Less than one inch more of rain fell in the first six months of this year than in the corresponding period of 1959.
And, whats more, last winter 39 inches of snow fell.
Dont take the reporters word for it. These facts come from a study of the official weather bureau records kept by Mrs. Norbert Embke at the Indian School farm.
For the first six months of the year, precipitation amounted to 13.09 inches. That is but .83 of an inch more than fell in the corresponding period of 1959, when 12.26 inches was measured.
In measuring precipitation, Mrs. Embke melts down the snow, which falls in the winter and measures the water, which is formed.
The automobile and tractor may be here to stay, to venture an obvious prediction, but so are Isabelle and Prince, the two purebred Belgian draft horses of Clarion Counsel, well-known Town of Grant farmer.
As long as they live, these two fine horses will find a home on the Counsell farm, three miles east of Neillsville on UA Highway 10, Isabelle is 24, and Prince is 18 years old.
They are the last of a line of purebreds foaled on the Counsell farm since 1910, when Mr. Counsells father, Joe Counsell, went into the breeding of purebred horses. The first breeding stock was a Percheron brood mare, bought in 1910. At the same time, Joes brother, Gene, bought a mare and stud from a breeder at LaValle.

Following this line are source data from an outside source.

Paper: PMC2981572
Gene lists read by software from the paper's tables and supplementary files (Rummagene). Names were converted to human gene symbols, whatever the organism studied; row order is not kept.

Column: pone.0013984.s002.xls-Table_1-Unnamed_1
Caption: they were considered together. Most of these genes belong to the cytochrome P450 family (**Table S2**)  Gene expression and annotation tables for genes analyzed in Use case 3 (post-analysis); genes discussed in the main text are highlighted.(0.11 MB XLS)  Click here for additional data file
Genes (31): CYP2D6, CYP2C8, PTGS2, CYP2E1, CYP1A1, NOS3, CYP1B1, CYP2A6, CYBA, PTGS1, RRM2B, CYP19A1, CYP2C9, CYP1A2, CYP17A1, ALOX12, MTRR, CYP7A1, ALOX5, CYP11A1, HFE, CYP3A4, NQO1, CYP3A5, PTGIS, DPYD, CBS, CYP2C19, ALDH2, MUTYH, ERCC2

Column: pone.0013984.s002.xls-Table_2-Unnamed_1
Genes (12): GSTT1, GSTM1, GSTP1, GSTA4, MGST1, GSTA1, GSTM3, GSTT2, MTR, GSTA2, GSTO2, GSTO1

Column: pone.0013984.s002.xls-Table_3-Unnamed_1
Genes (14): CYP1B1, DPYD, COMT, SULT1A2, TPMT, UGT1A1, SULT1A1, MTHFD1, EPHX1, SHMT1, PON1, UMPS, MTR, CYP1A2

Column: pone.0013984.s002.xls-Table_4-Unnamed_1
Genes (21): IRS1, AGT, HIF1A, IRS2, VEGFA, PTEN, EGFR, IL6, MMP9, ICAM1, TGFB1, APC, PIK3R1, APOE, ITGB3, IGFBP3, INSR, IGF1, ACE, SMAD7, TGFBR1

Column: pone.0013984.s002.xls-Table_5-Unnamed_1
Genes (14): TGFB1, IL4, VEGFA, CXCL8, IFNG, CCL2, IL1B, IL6, IL10, CXCL5, CXCL12, PLAU, CX3CL1, HRAS

Column: pone.0013984.s002.xls-Table_6-Unnamed_1
Genes (135): CCL19, EDN2, CXCL6, FPR3, SFTPD, XCR1, CCR1, THBS1, CCL27, FOSL1, CKLF, CCL28, CCL13, MAPK14, SLIT2, FCER1G, S100A9, CORO1A, CCRL2, CCR9, CXCL16, CDH13, CMTM4, MAPK1, C3AR1, RALA, CXCL2, RAC2, ANOS1, RNASE2, PDGFB, CCL1, CCL25, ROBO1, DEFB1, SERPIND1, CCL3, PLD1, XCL1, DOCK2, CXCL10, ROBO2, C5AR1, FGF10, TYMP, CCL16, CXCL11, PTAFR, CCL20, CMKLR1, CCL23, CMTM7, CXCL17, CCR8, CCR4, LTB4R2, CMTM8, CCL15, PROK2, ELANE, CREB3, LSP1, CCL4, SYK, FGF2, PRKCA, ITGA1, CCL24, CXCL1, CCL22, LECT2, CCL17, CXCR2, CCR5, PPBP, CCN1, ITGB2, CCL5, PIK3CB, PLP2, PF4, MAP2K1, CXCL14, AZU1, SPN, C5AR2, EDN3, C5, CXCR4, CX3CR1, ENPP2, FPR1, EDN1, CCL11, AIMP1, FPR2, SEMA3A, CXCL13, CXCR3, SCG2, EDNRB, CXCL9, IL6R, CCR2, DEFA1, ADAM10, CCR3, CMTM1, CCL18, CCL26, CXCL3, PTGDR2, ADAM17, CCL21, CCL7, KDR, CCR10, SBDS, PDGFA, CMTM2, CCR7, PLA2G1B, CMTM6, ROBO3, CCR6, PLXNA3, PLAUR, TGFB2, S1PR1, CMTM5, IL16, CCL8, RALBP1, CMTM3, XCL2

Each year thereafter two colts were raised on the Counsell farm. Some were sold; but always there were purebreds there.
In 1935 Mr. Counsell switched from Percherons to Belgians, and Isabelle and Prince are descendants from this stock.

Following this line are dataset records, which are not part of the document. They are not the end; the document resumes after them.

Paper: PMC6787028 (part 2 of 5)
Source: Rummagene, which extracts columns of genes from supplementary tables. Genes are given as human symbols even where the study used another organism, and not in the table's order.

Column: 41467_2019_12518_MOESM10_ESM.xlsx-Erythroid_Gene_Sets-CFU-Pro_DOWN
Caption: (Fig. 3c, d), similar to LMO2-KO (Fig. 3d, Supplementary Fig. 1b, c, Supplementary Data **7**)  Supplementary Data 7
Genes (180): FUOM, LTBR, LAT, GSTM1, IFI27L2, TESPA1, PDLIM1, CAPG, TNFRSF1A, HLA-DRB5, GSTZ1, IFITM2, ACTG1, SH3BGRL3, CD68, HDHD5, LGALS1, BEX3, SAMHD1, TBXAS1, PLEK, S100A11, IL1B, TMEM123, IL2RG, RNASE6, ANXA6, CTSW, CXCR4, FCGR2A, S100A9, SRGN, ALDH2, RAB34, PAPSS1, PYCARD, PRG2, WNT5B, LYN, RILPL2, FXYD5, COMT, LY6E, CORO1A, LST1, CLC, FCER1G, HPCAL1, SERPINF1, TMSB4X, GRAMD4, TNFAIP8, HLA-E, PTPRC, QSOX1, TWF2, ACSM3, AP1S2, HYAL3, ANXA1, HDC, ENO1, AIP, TXNDC12, PARVG, MATK, MPO, PLEKHA2, RAC3, CTSS, GHDC, LCP2, RWDD2B, NCF4, IL18, DOCK2, IFITM3, COTL1, MIF, ANXA5, MSRB1, CPA3, ANXA2, STAP1, TIPE2, METRNL, NAA38, HLA-DPB1, ALOX5AP, TMED3, ITGA2B, CD37, GPSM3, LDLRAD3, HLA-DPA1, PKM, TPM4, PPP1R14A, SMYD2, SERPINE2, FABP5, RAB37, VIM, PSMB8, HPGD, LIMD2, TRIB3, GMFG, CSF2RB, PTPN6, ASS1, NID1, CD53, RPL39L, ARHGDIB, LRRC61, CMTM6, HBE1, SEPTIN9, MYO1G, RNASET2, WAS, HLA-B, CST3, HHEX, ICAM3, TIMP1, RHOC, PTGS1, PYGL, DES, CD4, CTSH, RHOH, SLC44A1, ETS2, HLA-DRB1, PLAC8, HLA-DMA, RNASE2, LAPTM5, ETHE1, NT5C3B, ITM2C, MYL12A, AIF1, IGLL1, FCER1A, PALM2AKAP2, SLC16A3, SAMSN1, GALM, GSTM4, HLA-DRA, SERPINB1, UNC13D, LYZ, ITM2A, PHGDH, STING1, PLXNC1, CAVIN2, CBFB, HLA-A, LAPTM4B, TMSB10, GPX1, CRIP1, CST7, VAMP8, RAB38, ITGB2, CYBA, SPI1, PRSS57, PINLYP, IFI30, LITAF, CD74, S100A8

Column: 41467_2019_12518_MOESM5_ESM.xlsx-HSC-gencode_v19_KNOWN
Caption: RNA m6A methylome of HEL cells revealed a total of 19,047 m6A peaks in 7**2**  Supplementary Data 2
Genes (597): XKR9, SON, CD300E, SLC3A2, HNRNPUL1, ARMC5, KAT6A, KLF13, WTAP, SPATA31A1, TUBB4B, GOLGA6L6, ZNF609, ELF1, FOXD4L4, LENG8, MUC4, ZBTB47, TCEAL8, CAMK2G, CALR, EGR1, CYLC2, HNRNPL, ERCC1, ZMYM2, TSC22D3, VEGFA, PDPR, JOSD1, SRRM2, MMRN1, ODF2L, USP36, QRICH1, SOCS5, RSBN1, MUC3A, RTL8C, SEC22B, HIF1A, SHOC2, HNRNPD, ANP32B, BRD2, SLC2A3, ARHGDIA, TSFM, AMZ1, EIF4G3, TGFB1, SMIM24, PTPRCAP, RGS1, NPR3, BDKRB2, VSIR, RNF168, TIPARP, ARL6IP4, MAB21L3, NIPBL, SETBP1, MSL2, NR4A1, RERE, MUC2, RUVBL1, PRKG1, PABPN1, TCF4, RBM15B, RGPD1, GNA15, PPP1R9B, CAPNS1, ZNF292, ARIH2, SH3BP4, RREB1, ETS2, EWSR1, KLF2, SLC22A4, TNFRSF13B, GNAI2, L2HGDH, TACC3, ABT1, CPXM1, USP33, UBC, RETREG2, UBP1, ABCC9, ZC3HAV1, THEMIS2, HSPA1A, HOOK2, HLA-B, MCL1, ARF6, CFLAR, PNISR, KLF6, IQCN, CDH23, H1-4, SOX4, RALBP1, CITED2, ZNF460, RAC2, ZNF394, NPIPB5, KLF4, RGPD8, B3GNT2, TAF1D, MBNL1, SLC25A36, VCX3B, SLC71A1, AFF4, YTHDF2, SIK1, TNFAIP3, SP3, RGPD6, PRMT2IP, MECP2, SEPTIN5, MUC20, RANBP2, UBXN1, DSE, LIG3, DEK, PHACTR4, CAVIN2, BCL11A, SETD2, HNRNPA3, PTGER4, MTBP, SUPT5H, RABEP1, JMJD1C, CLSTN1, RPS2, CSRNP1, TAF7, HSP90AA1, PIK3R1, HSPA8, STK11, NBPF9, RPGR, FBL, SKI, ARRB1, NCOA7, DDX42, ZFP36, TUBA1A, RILPL2, HNRNPR, RUNX1, PDZD8, MAFF, HNRNPAB, SRGN, HNRNPU, ISYNA1, ACBD6, AFF1, CTBP2, ANKRD28, CDC37, NEK9, HNRNPF, ZBTB4, DNTTIP2, RIN3, MUC12, OR11H2, LAIR1, ANKRD36B, ZXDC, PLCB2, YPEL5, NR4A2, CABLES1, C16orf54, SAFB2, NOMO2, SRPK2, RBM25, H1-0, H2AX, NSD3, NBPF12, HNRNPC, PNN, FUS, IRAG1, NF1, PRP4K, HLF, BTG1, GABPB1, IP6K2, RHOH, GALNT2, SP1, CD164, VCX3A, TCEAL4, GYPC, TAF15, R3HCC1, EIF2B5, SLC7A5, CCNL1, NGRN, LDLR, SIRAL2, STEAP3, HSPA5, KYAT3, PER1, PNRC1, PRPF38B, HLA-DRB1, AHCTF1, SLA, RGPD5, HNRNPA0, DONSON, USP22, ZNF451, OPHN1, ADNP2, DISC1, GNA12, SHC4, NLRP3, TSPYL2, AKNA, CTDSP2, GOLGA6L1, SLC25A29, KLF10, RAB1A, ACO2, TSPYL1, LRRFIP1, DDX21, SAFB, NBPF10, ASTN2, BCR, HNRNPH2, KIR3DL1, EIF3L, TSC22D1, DUSP1, SNX22, NOB1, RPRD2, DRAP1, SLC25A53, SUMF2, EPB41, VPS37B, IER5, GGT5, PTEN, APEX1, TPT1, TAOK3, SREK1, RBM28, ARID1B, NCOA2, FOS, WNK1, PDE4D, SPTBN1, GOLGA6L2, VCY, SLC25A5, PDCL, CHRM3, THADA, DDX3X, PRB1, UBE2G2, CCPG1, NFKBIA, GOLGA8S, SOD2, NFATC3, NFIL3, KRTAP19-5, SNRNP70, RPL41, ID2, GOLGA6L4, MACF1, ANKLE2, TMBIM4, UBAP1, EVI2B, LDB1, UPK3B, GOLGA8A, ELMO1, NR3C1, ZXDA, NOP53, HSPA1B, PDXDC1, TSC22D2, P2RY8, CDK6, AKAP17A, CHD6, ARGLU1, ZEB2, SRSF5, RCSD1, DDX17, CLN8, RGPD4, TMEM91, TNRC18, NOTCH2, RAB13, HLA-DPB1, SHISA9, ZFAND5, SOCS3, ZNF471, MDM4, CD83, SNRK, POLR3H, SKIL, KCNQ1, ARID1A, CISH, INPP5D, ETF1, ZBTB1, NUMA1, TLCD4, SEC62, TAMALIN, KDM6B, DIPK1B, CBFA2T3, SRSF8, EGR3, SUSD6, ARL4A, LYL1, BHLHE40, DPM1, HSH2D, ANTXR2, TRIR, RGPD3, ABCA12, SMPD4, POMZP3, PPP1R15A, SLFN13, ZNF331, DHRSX, ARHGEF5, PTMS, EID1, RBM4, HDGF, LATS2, BCLAF1, ZCCHC7, RNF220, ARHGEF35, MIDEAS, ZNF814, PDE4B, ADAR, POM121C, FOXN3, SRSF1, PAIP2, UBE4A, TNRC6B, USP10, SCD5, H1-10, BTG2, CDV3, FOXO3, ATXN7L3B, HIPK1, TRAF5, GLIPR1L2, PCDH9, AMD1, PPIB, TSPAN7, HCFC1, ZBTB21, SPN, TUG1, FEN1, ERP29, RPL36AL, OGT, ABCC1, TRIP12, SRSF4, KLF7, TGFBRAP1, RPL37, FAM193A, TRIM44, NOL7, GUCD1, ERG, AGAP9, NUCLEOLIN, MUC5AC, PHACTR1, CD69, POLE3, MEIS1, RAPGEF2, SPEN, SNTB1, TUT7, SLC40A1, PIM3, ZMYND8, CXCR4, EIF3A, LRRC37A2, RPL13, PHF12, HNRNPUL2, ORC4, NET1, WDR48, NRIP1, PARP14, N4BP2L2, ZMIZ1, TMEM212, MAP3K8, CEP68, IKZF1, SOCS2, WAC, PBXIP1, POGZ, PLAGL1, CREBZF, MUC6, ATN1, RSF1, NR4A3, ZBTB35, JUNB, CD44, VCY1B, GAPT, CTDNEP1, EIF3C, UBE2M, JUND, MATR3, VPS53, ILF3, SMIM14, YY1, GADD45B, MYH9, TESPA1, ZNF395, IER2, POTEM, RPS17, DAPK1, DDIT4, GNAL, MSI2, RSL1D1, CEBPB, CREBRF, SLC25A6, MBOAT1, ACTB, BDH1, CCDC85B, NBL1, HRNR, ARL17A, RASSF5, EP400, UGT8, USB1, FOSB, ITGA5, AKAP13, PPP1R15B, C3orf80, SF1, PDIA4, RAB8A, SLC7A1, FAM86B1, CHMP3, CLIP2, ARRDC2, CHST11, DYRK1A, TET2, TOB2, TBC1D5, CD34, ACSM3, PHF5A, DNMT3A, DIDO1, FIRRM, CHD2, RASGEF1B, HNRNPM, MAZ, DDX6, PARP15, MRFAP1, ATAD3B, ZNF638, IRF2BP2, EEF2, ELK3, PRRC2C, JUN, TAB2, FLI1, MAP7D1, RGPD2, NOMO3, ZNF789, DUSP6, SDE2, ROBO1, ZNF800, PCBP1, GATA2, RBMX, AKR1D1, GTF2I, TAFA2, REST, GUCY1A1, EEF1A1, GADD45A, SH3TC2, PLEKHO1, NOMO1, LNPEP, AHNAK, ZC3H11A, HTR1F, GOLGA6L9, PHF3, SARAF, SERTAD2, CPNE1, CDK11A, NPIPB3, YTHDF3, OGA, FOSL2, SELL, CLINT1, LPA, PSEN1, ST6GAL1, GPI, SIPA1L3, GNB1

For many years Counsell horses were prize-winners at the Clark County Fair in the draft horse class.
Mr. and Mrs. H. M. Bergemann and family, who are building a new home, have moved into the apartment above the Gleaner shop. Mr. and Mrs. Harold Horn and family moved from their farm north of here into the residence and root beer stand, which they recently purchased from the Bergemanns.
Linda Drescher, 12, riding in the Athens Horse Show Sunday, placed second in English pleasure and third in childrens horsemanship. She rode Jewell, belonging to her grandmother, Mrs. Margaret Farrand. Linda was accompanied by her parents, Mr. and Mrs. Art Drescher, and sister, Sheri, and by Mrs. Farrand.
The proverbial needle in a haystack had nothing on a Melrose womans false teeth.
The woman last week told Ed Marek, superintendent of the Jackson County picnic are adjoining Clark Countys Russell Memorial Park at Hatfield that her upper plate had been inadvertently tossed into a trash can. That happened over the July 4th weekend, when the trash cans were loaded.
They were emptied three days later, and their contents taken to the dump.
Marek took her to the dump, but did not hold out hope of recovery. He showed her approximately where he believed the last loads of picnic area garbage and trash had been dumped.
She and her husband rolled up their sleeves and pitched in. A half hour later she held up her hand and shouted:
Here they are! Thats $50 weve saved!
Approximately 175 pipeline workers are racing to push through a 65 ½ mile pipeline across Clark County.
They expect to make 1-1 Ό miles per day, or more, depending on weather and terrain; and the project is expected to be completed within three months, again with the cooperation of the weather.
The section from Bakerville to Chippewa Falls is being laid by Panama, Inc., of Houston, Tex., specialists in the pipeline construction field. They have set up an office on the municipal parking lot in Loyal, which will be their headquarters for the project.
Actual lying of the pipeline began Monday morning, although preliminary work got under way earlier. Starting from Bakerville, pipe was taken from the huge stockpile south of Loyal on County Trunk K, being hauled out by big trucks especially constructed for that purpose.
Loss estimated at approximately $7,000 resulted Saturday afternoon when a barn on the Wallace Garbisch farm, seven miles northeast of Neillsville in the Town of York, was razed by fire. The loss included about 400 bales of new hay. Most of the loss was covered by insurance.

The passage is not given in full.